# CPD001 MCF7 24H-dequalinium dichloride-10.0

Organism: Homo sapiens
Source: Enrichr library LINCS L1000 Chem Pert
Set type: genes differentially expressed after treatment with a drug or compound
Resource: https://clue.io/

Up-regulated or higher (107):
AAK1, ABCA6, ADH5, ARHGAP19, ARHGEF10, ARID4B, ATN1, BBIP1, BICD2, CAD, CEP76, CPD, CTNNAL1, CTRB2, CTSB, CUL9, CXCR4, CYLD, DEFB1, DNTTIP2, DPF2, ENTREP3, EPS8, GABPB1, GRID2,
GRIK1, HNRNPD, HUNK, ID4, IGF1R, IGFALS, IGKC, IKBKB, IL16, INHBE, INO80B, IPPK, ITGA4, ITPR1, JMJD7, KAT7, KCNF1, KCNK5, KCNN3, KCNQ2, KHDRBS3, L1CAM, LDLRAP1, LILRB3, LOC145678,
MAP2K2, MBNL1, MEAK7, MEIS3P1, MPP3, MPZL1, MTMR1, MTMR7, MVB12B, NBR1, NCKAP1, NCR3, NEMP1, NPAS2, NPHP4, NPR2, NPRL3, NRG1, NRIP3, ODAD2, OGFRL1, OSBPL7, PGAM1, PIGF, PMS2P5,
PPFIBP2, PPIA, PPP1CA, PRKX, PRPF18, PRR5, PRY, PTPN21, SEC23A, SIGLEC8, SLC27A3, SPICE1, SYNRG, SYT11, TAF6, TAPBPL, TDRD3, TFCP2, TJAP1, TLE6, TM4SF1, TM9SF1, TMEM161A, TNFAIP8, TOMM34,
UBQLN2, UBR7, UCP3, ZNF839, ZNF93, ZNRF4, ZRSR2

Down-regulated or lower (86):
- ABCD1 (ATP binding cassette subfamily D member 1)
- ADAM3A (ADAM metallopeptidase domain 3A (pseudogene))
- ALAD (aminolevulinate dehydratase)
- AP1M2 (adaptor related protein complex 1 subunit mu 2)
- APC2 (APC regulator of Wnt signaling pathway 2)
- APOC4 (apolipoprotein C4)
- APOD (apolipoprotein D)
- APOE (apolipoprotein E)
- ARAP2 (ArfGAP with RhoGAP domain, ankyrin repeat and PH domain 2)
- ARHGAP35 (Rho GTPase activating protein 35)
- ARL1 (ARF like GTPase 1)
- ARNT (aryl hydrocarbon receptor nuclear translocator)
- ARRB2 (arrestin beta 2)
- ARTN (artemin)
- ASGR2 (asialoglycoprotein receptor 2)
- ASH1L (ASH1 like histone lysine methyltransferase)
- ATF7IP (activating transcription factor 7 interacting protein)
- ATP2A3 (ATPase sarcoplasmic/endoplasmic reticulum Ca2+ transporting 3)
- ATP2C1 (ATPase secretory pathway Ca2+ transporting 1)
- ATRN (attractin)
- BABAM2 (BRISC and BRCA1 A complex member 2)
- BCAT1 (branched chain amino acid transaminase 1)
- BRCA2 (BRCA2 DNA repair associated)
- CADM3 (cell adhesion molecule 3)
- CASP10 (caspase 10)
- CASP3 (caspase 3)
- CCDC33 (coiled-coil domain containing 33)
- CCDC40 (coiled-coil domain 40 molecular ruler complex subunit)
- CD86 (CD86 molecule)
- CDC6 (cell division cycle 6)
- CDK16 (cyclin dependent kinase 16)
- CDK2 (cyclin dependent kinase 2)
- CENPM (centromere protein M)
- CHD3 (chromodomain helicase DNA binding protein 3)
- CIB2 (calcium and integrin binding family member 2)
- CRLF3 (cytokine receptor like factor 3)
- DDX19A (DEAD-box helicase 19A)
- DEGS1 (delta 4-desaturase, sphingolipid 1)
- DNAJA2 (DnaJ heat shock protein family (Hsp40) member A2)
- DNAJC9 (DnaJ heat shock protein family (Hsp40) member C9)
- DOK4 (docking protein 4)
- DPYD (dihydropyrimidine dehydrogenase)
- DSCR4 (Down syndrome critical region 4)
- DSP (desmoplakin)
- DYNLL1 (dynein light chain LC8-type 1)
- EFCAB14 (EF-hand calcium binding domain 14)
- ELK4 (ETS transcription factor ELK4)
- ENPP1 (ectonucleotide pyrophosphatase/phosphodiesterase 1)
- EPHA7 (EPH receptor A7)
- ESRRA (estrogen related receptor alpha)
- FGFR2 (fibroblast growth factor receptor 2)
- FZD7 (frizzled class receptor 7)
- GFI1B (growth factor independent 1B transcriptional repressor)
- GGCX (gamma-glutamyl carboxylase)
- GH1 (growth hormone 1)
- GNAS (GNAS complex locus)
- GP2 (glycoprotein 2)
- HADHB (hydroxyacyl-CoA dehydrogenase trifunctional multienzyme complex subunit beta)
- HCG4 (HLA complex group 4)
- HEBP1 (heme binding protein 1)
- HGFAC (HGF activator)
- HIKESHI (heat shock protein nuclear import factor hikeshi)
- HLA-DRA (major histocompatibility complex, class II, DR alpha)
- HLF (HLF transcription factor, PAR bZIP family member)
- HLTF (helicase like transcription factor)
- HSD17B12 (hydroxysteroid 17-beta dehydrogenase 12)
- MYDGF (myeloid derived growth factor)
- NALF2 (NALCN channel auxiliary factor 2)
- NOP14-AS1 (NOP14 antisense RNA 1)
- NRIP1 (nuclear receptor interacting protein 1)
- PGRMC1 (progesterone receptor membrane component 1)
- PRB1 (proline rich protein BstNI subfamily 1)
- PRKACA (protein kinase cAMP-activated catalytic subunit alpha)
- PUM2 (pumilio RNA binding family member 2)
- RAB27A (RAB27A, member RAS oncogene family)
- RAI14 (retinoic acid induced 14)
- RALA (RAS like proto-oncogene A)
- RETREG2 (reticulophagy regulator family member 2)
- RFX5 (regulatory factor X5)
- SKIC2 (SKI2 subunit of superkiller complex)
- ST3GAL5 (ST3 beta-galactoside alpha-2,3-sialyltransferase 5)
- STAT5B (signal transducer and activator of transcription 5B)
- TGFBR2 (transforming growth factor beta receptor 2)
- TIMM17B (translocase of inner mitochondrial membrane 17B)
- TOR1A (torsin family 1 member A)
- WIPF2 (WAS/WASL interacting protein family member 2)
++++++
Work to complete: Reproduce exactly, and with no other material, the lines between those holding "- ARHGAP35 (Rho GTPase activating protein 35)" and "- CCDC33 (coiled-coil domain containing 33)", inclusive.

Expected answer:
- ARHGAP35 (Rho GTPase activating protein 35)
- ARL1 (ARF like GTPase 1)
- ARNT (aryl hydrocarbon receptor nuclear translocator)
- ARRB2 (arrestin beta 2)
- ARTN (artemin)
- ASGR2 (asialoglycoprotein receptor 2)
- ASH1L (ASH1 like histone lysine methyltransferase)
- ATF7IP (activating transcription factor 7 interacting protein)
- ATP2A3 (ATPase sarcoplasmic/endoplasmic reticulum Ca2+ transporting 3)
- ATP2C1 (ATPase secretory pathway Ca2+ transporting 1)
- ATRN (attractin)
- BABAM2 (BRISC and BRCA1 A complex member 2)
- BCAT1 (branched chain amino acid transaminase 1)
- BRCA2 (BRCA2 DNA repair associated)
- CADM3 (cell adhesion molecule 3)
- CASP10 (caspase 10)
- CASP3 (caspase 3)
- CCDC33 (coiled-coil domain containing 33)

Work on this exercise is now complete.